Since I didn’t see any WordPress related bans, I enabled the debug log temporarily to see if anything was working. Going into the CrowdSec WordPress plugin settings from the WordPress admin dashboard, you can enable the debug log like so:

CrowdSec Plugin > Advanced Settings

This was quite useful to see that for every decision coming in, I found CrowdSec checking the wrong IP address for all of them.

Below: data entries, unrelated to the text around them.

Cardiolipin Biosynthesis CL(20:4(5Z,8Z,11Z,14Z)/18:2(9Z,11Z)/20:4(5Z,8Z,11Z,14Z)/18:2(9Z,12Z)) (SMP0241819)

Organism: Homo sapiens
Category: Metabolite Pathway / Metabolic

Summary
Cardiolipin (CL) is an important component of the inner mitochondrial membrane where it constitutes about 20% of the total lipid composition. It is essential for the optimal function of numerous enzymes that are involved in mitochondrial energy metabolism (Wikipedia). Cardiolipin biosynthesis occurs mainly in the mitochondria, but there also exists an alternative synthesis route for CDP-diacylglycerol that takes place in the endoplasmic reticulum. This second route may supplement this pathway. All membrane-localized enzymes are coloured dark green in the image. First, dihydroxyacetone phosphate (or glycerone phosphate) from glycolysis is used by the cytosolic enzyme glycerol-3-phosphate dehydrogenase [NAD(+)] to synthesize sn-glycerol 3-phosphate. Second, the mitochondrial outer membrane enzyme glycerol-3-phosphate acyltransferase esterifies an acyl-group to the sn-1 position of sn-glycerol 3-phosphate to form 1-acyl-sn-glycerol 3-phosphate (lysophosphatidic acid or LPA). Third, the enzyme 1-acyl-sn-glycerol-3-phosphate acyltransferase converts LPA into phosphatidic acid (PA or 1,2-diacyl-sn-glycerol 3-phosphate) by esterifying an acyl-group to the sn-2 position of the glycerol backbone. PA is then transferred to the inner mitochondrial membrane to continue cardiolipin synthesis. Fourth, magnesium-dependent phosphatidate cytidylyltransferase catalyzes the conversion of PA into CDP-diacylglycerol. Fifth, CDP-diacylglycerol--glycerol-3-phosphate 3-phosphatidyltransferase synthesizes phosphatidylglycerophosphate (PGP). Sixth, phosphatidylglycerophosphatase and protein-tyrosine phosphatase dephosphorylates PGP to form phosphatidylglycerol (PG). Last, cardiolipin synthase catalyzes the synthesis of cardiolipin by transferring a phosphatidyl group from a second CDP-diacylglycerol to PG. It requires a divalent metal cation cofactor.

Proteins
Glycerol-3-phosphate dehydrogenase [NAD(+)], cytoplasmic (GPD1, P21695); 1-Acyl-sn-glycerol-3-phosphate acyltransferase epsilon (AGPAT5, Q9NUQ2); Phosphatidate cytidylyltransferase 2 (CDS2, O95674); CDP-diacylglycerol--glycerol-3-phosphate 3-phosphatidyltransferase, mitochondrial (PGS1, Q32NB8); Phosphatidylglycerophosphatase and protein-tyrosine phosphatase 1 (PTPMT1, Q8WUK0); Cardiolipin synthase (CRLS1, Q9UJA2); Glycerol-3-phosphate acyltransferase

Genes in the diagram
GPAM

Metabolites
(9Z,11Z)-Octadecadienoyl-CoA; Arachidonyl-CoA; CDP-DG(20:4(5Z,8Z,11Z,14Z)/18:2(9Z,12Z)); Coenzyme A; Cytidine monophosphate; Cytidine triphosphate; Dihydroxyacetone phosphate; Glycerol 3-phosphate; Hydrogen Ion; LysoPA(20:4(5Z,8Z,11Z,14Z)/0:0); NAD; NADH; PG(16:0/16:0); Phosphate; Pyrophosphate; Water

Reactions among these elements
1. Dihydroxyacetone phosphate + NADH => Glycerol 3-phosphate + NAD; enzyme: Glycerol-3-phosphate dehydrogenase [NAD(+)], cytoplasmic (GPD1)
2. Arachidonyl-CoA + Glycerol 3-phosphate => Coenzyme A + LysoPA(20:4(5Z,8Z,11Z,14Z)/0:0); enzyme: Glycerol-3-phosphate acyltransferase (GPAM)

References
PMID 16678169, PMID 21173190, PMID 22409430, PMID 16460752, PMID 24549054, PMID 7772607, PMID 14702039, PMID 17974005
One subsystem of GFM_MEintmetabat6647_SEED_model (celawson87/reverseEcology), a genome-scale metabolic model of an organism or community that the file does not name: 30 reactions and 16 genes.
The model file names no subsystems; reactions are grouped by the subsystem or pathway that their identifiers have in BiGG, VMH, KEGG or MetaCyc.

1. Xanthosine:orthophosphate ribosyltransferase, EC 2.4.2.1
   H+ + Xanthosine + Phosphate <-> Ribose 1-phosphate + XAN  (cytosol_0)
   Genes: kb|g.236123.CDS.637

2. Xanthosine ribohydrolase, EC 3.2.2.8
   H2O + Xanthosine <-> D-Ribose + XAN  (cytosol_0)
   Genes: kb|g.236123.CDS.125

3. Adenosine ribohydrolase, EC 3.2.2.8
   H2O + Adenosine <-> D-Ribose + Adenine  (cytosol_0)
   Genes: kb|g.236123.CDS.125

4. Inosine ribohydrolase, EC 3.2.2.8
   Inosine + H2O <-> HYXN + D-Ribose  (cytosol_0)
   Genes: kb|g.236123.CDS.125

5. Guanosine ribohydrolase, EC 3.2.2.8
   H2O + Guanosine <-> Guanine + D-Ribose  (cytosol_0)
   Genes: kb|g.236123.CDS.125

6. Deoxyguanosine:orthophosphate ribosyltransferase, EC 2.4.2.4
   H+ + Phosphate + Deoxyguanosine <-> Guanine + deoxyribose-1-phosphate  (cytosol_0)
   Genes: kb|g.236123.CDS.637

7. guanosine:orthophosphate ribosyltransferase, EC 2.4.2.15
   H+ + Phosphate + Guanosine <-> Ribose 1-phosphate + Guanine  (cytosol_0)
   Genes: kb|g.236123.CDS.637

8. Adenosine:orthophosphate ribosyltransferase, EC 2.4.2.1
   H+ + Adenosine + Phosphate <-> Ribose 1-phosphate + Adenine  (cytosol_0)
   Genes: kb|g.236123.CDS.637

9. AMP:pyrophosphate phosphoribosyltransferase, EC 2.4.2.7
   Adenine + PRPP -> AMP + PPi  (cytosol_0)
   Genes: kb|g.236123.CDS.72

10. Deoxyadenosine:orthophosphate ribosyltransferase, EC 2.4.2.4
   Deoxyadenosine + H+ + Phosphate <-> Adenine + deoxyribose-1-phosphate  (cytosol_0)
   Genes: kb|g.236123.CDS.637

11. Deoxyinosine:orthophosphate ribosyltransferase, EC 2.4.2.4
   H+ + Deoxyinosine + Phosphate <-> HYXN + deoxyribose-1-phosphate  (cytosol_0)
   Genes: kb|g.236123.CDS.637

12. inosine:orthophosphate ribosyltransferase, EC 2.4.2.15
   Inosine + H+ + Phosphate <-> Ribose 1-phosphate + HYXN  (cytosol_0)
   Genes: kb|g.236123.CDS.637

13. ATP:nucleoside-diphosphate phosphatransferase, EC 2.7.4.6
   ATP + dADP <-> dATP + ADP  (cytosol_0)
   Genes: kb|g.236123.CDS.346

14. ATP:GTP 3'-pyrophosphotransferase, EC 2.7.6.5
   ATP + GTP <-> AMP + Guanosine 5'-triphosphate,3'-diphosphate  (cytosol_0)
   Genes: kb|g.236123.CDS.71

15. 1-(5'-Phosphoribosyl)-5-amino-4-(N-succinocarboxamide)-imidazole, EC 4.3.2.2
   SAICAR <-> AICAR + Fumarate  (cytosol_0)
   Genes: kb|g.236123.CDS.622

16. N6-(1,2-Dicarboxyethyl)AMP AMP-lyase, EC 4.3.2.2
   Adenylosuccinate <-> AMP + Fumarate  (cytosol_0)
   Genes: kb|g.236123.CDS.622

17. ATP:nucleoside-diphosphate phosphatransferase, EC 2.7.4.6
   ATP + IDP <-> ITP + ADP  (cytosol_0)
   Genes: kb|g.236123.CDS.346

18. IMP:NAD+ oxidoreductase, EC 1.1.1.205
   IMP + H2O + NAD <-> H+ + XMP + NADH  (cytosol_0)
   Genes: kb|g.236123.CDS.767 or kb|g.236123.CDS.216 or kb|g.236123.CDS.766 or kb|g.236123.CDS.217

19. Xanthosine-5'-phosphate:L-glutamine amido-ligase (AMP-forming), EC 6.3.5.2
   ATP + XMP + H2O + L-Glutamine -> H+ + AMP + GMP + PPi + L-Glutamate  (cytosol_0)
   Genes: kb|g.236123.CDS.213

20. ATP:(d)GMP phosphotransferase, EC 2.7.4.8
   ATP + GMP <-> ADP + GDP  (cytosol_0)
   Genes: kb|g.236123.CDS.316

21. IMP:L-aspartate ligase (GDP-forming), EC 6.3.4.4
   IMP + L-Aspartate + GTP -> 2 H+ + Phosphate + Adenylosuccinate + GDP  (cytosol_0)
   Genes: kb|g.236123.CDS.626

22. ATP:(d)GMP phosphotransferase, EC 2.7.4.8
   dGMP + ATP <-> dGDP + ADP  (cytosol_0)
   Genes: kb|g.236123.CDS.316

23. ATP:nucleoside-diphosphate phosphatransferase, EC 2.7.4.6
   ATP + dGDP <-> dGTP + ADP  (cytosol_0)
   Genes: kb|g.236123.CDS.346

24. dGTP triphosphohydrolase, EC 3.1.5.1
   dGTP + H2O <-> H+ + Deoxyguanosine + Triphosphate  (cytosol_0)
   Genes: kb|g.236123.CDS.633

25. 5-Phospho-D-ribosylamine:glycine ligase (ADP-forming), EC 6.3.4.13
   ATP + 5-Phosphoribosylamine + Glycine -> H+ + GAR + Phosphate + ADP  (cytosol_0)
   Genes: kb|g.236123.CDS.623

26. ATP:nucleoside-diphosphate phosphatransferase, EC 2.7.4.6
   ATP + GDP <-> GTP + ADP  (cytosol_0)
   Genes: kb|g.236123.CDS.346

27. Urea amidohydrolase, EC 3.5.1.5
   2 H+ + Urea + H2O -> 2 NH3 + CO2  (cytosol_0)
   Genes: unknown genes and kb|g.236123.CDS.245

28. ATP phosphohydrolase (protein-secreting), EC 3.6.3.50
   ATP + H2O -> H+ + Phosphate + ADP  (cytosol_0)
   Genes: unknown gene

29. rxn04457
   H+ + 5-Hydroxy-2-oxo-4-ureido-2,5-dihydro-1H-imidazole-5-carboxylate -> CO2 + (R)-Allantoin  (cytosol_0)
   Genes: unknown gene

30. rxn04456, EC 4.1.1.-
   H+ + 5-Hydroxy-2-oxo-4-ureido-2,5-dihydro-1H-imidazole-5-carboxylate -> Allantoin + CO2  (cytosol_0)
   Genes: unknown gene

Subsystem: Purine metabolism
Symbiobacterium thermophilum IAM 14863 (ModelSEED/ProjectNotebooks): Valine, leucine and isoleucine biosynthesis
Organism: Symbiobacterium thermophilum IAM 14863
10 reactions and 9 genes.
The model file names no subsystems; reactions are grouped by the subsystem or pathway that their identifiers have in BiGG, VMH, KEGG or MetaCyc.

1. 3-Carboxy-3-hydroxy-4-methylpentanoate 3-methyl-2-oxobutanoate-lyase (rxn00902), EC 2.3.3.13, 4.1.3.12
   3-Methyl-2-oxobutanoate + Acetyl-CoA + H2O => 2-Isopropylmalate + CoA + H+  (cytosol)
   Genes: peg_1918 or peg_2575

2. 2-Isopropylmalate hydro-lyase (rxn02789), EC 4.2.1.33
   2-Isopropylmalate <=> 2-Isopropylmaleate + H2O  (cytosol)
   Genes: peg_2043 and peg_2042

3. 3-Isopropylmalate hydro-lyase (rxn02811), EC 4.2.1.33
   3-Isopropylmalate <=> 2-Isopropylmaleate + H2O  (cytosol)
   Genes: peg_2043 and peg_2042

4. (R)-2,3-Dihydroxy-3-methylpentanoate:NADP+ oxidoreductase (rxn03435), EC 1.1.1.86
   2,3-Dihydroxy-3-methylvalerate + NADP <=> (R)-3-Hydroxy-3-methyl-2-oxopentanoate + NADPH + H+  (cytosol)
   Genes: peg_2576

5. (S)-2-Aceto-2-hydroxybutanoate:NADP+ oxidoreductase (isomerizing) (rxn03436), EC 1.1.1.86, 5.4.99.3
   2-Aceto-2-hydroxybutanoate <=> (R)-3-Hydroxy-3-methyl-2-oxopentanoate  (cytosol)
   Genes: peg_2576

6. (R)-2,3-Dihydroxy-3-methylpentanoate hydro-lyase (rxn03437), EC 4.2.1.9
   2,3-Dihydroxy-3-methylvalerate => 3MOP + H2O  (cytosol)
   Genes: peg_2573

7. L-Isoleucine:NAD+ oxidoreductase(deaminating) (rxn01573), EC 1.4.1.9
   L-Isoleucine + NAD + H2O <=> NH3 + NADH + 3MOP + H+  (cytosol)
   Genes: peg_1763 or peg_1766

8. 3-Isopropylmalate:NAD+ oxidoreductase (rxn03062), EC 1.1.1.85
   3-Isopropylmalate + NAD <=> NADH + H+ + 2-isopropyl-3-oxosuccinate  (cytosol)
   Genes: peg_2907

9. 2-Oxo-4-methyl-3-carboxypentanoate decarboxylation (rxn01208)
   H+ + 2-isopropyl-3-oxosuccinate => CO2 + 4MOP  (cytosol)
   Genes: spontaneous

10. (R)-2,3-Dihydroxy-3-methylbutanoate:NADP+ oxidoreductase (rxn03068), EC 1.1.1.86
   2,3-Dihydroxy-isovalerate + NADP <=> 2-Oxo-3-hydroxyisovalerate + NADPH + H+  (cytosol)
   Genes: peg_2576

Genes: peg_1918, peg_2575, peg_2576, peg_2573, peg_2043, peg_2042, peg_2907, peg_1763, peg_1766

Since I’m using a reverse proxy (Nginx Proxy Manager), the IP address wasn’t the original visitor’s address, but instead my own internal reverse proxy’s address. That’s not good! Instead of using the attackers address, it was checking CrowdSec repeatedly for my own internal container’s IP. By trusting the reverse proxy server’s (read: container instance’s) IP range, this would allow the plugin to ignore the internal IP address and check CrowdSec against the original external IP address.

The WordPress plugin has an option for this under the “advanced” section in the plugin settings, also found through the WordPress admin dashboard:

Add your reverse proxy IP range in the “Trust these CDN IPs” field

So not only does this field need to use the reverse proxy’s IP address, but since I was using Docker, this means the exact IP address will change every time I tear down and bring up the container. So I used a CIDR range (e.g. 172.18.0.0/24) to make it less like that I will have to fiddle with this field every time I reboot the server or something.

Nothing changed, but now at least the CrowdSec WordPress plugin is checking the actual IP addresses instead of 192.168.0.4 (as an example) on every transaction.

Needed to Adjust CrowdSec files for Nginx Proxy Manager

Next I figured out that lots of the nginx log lines weren’t being parsed successfully using the cscli explain utility. This was because the log format of Nginx Proxy Manager is different from nginx, so the parser didn’t know how to read those lines.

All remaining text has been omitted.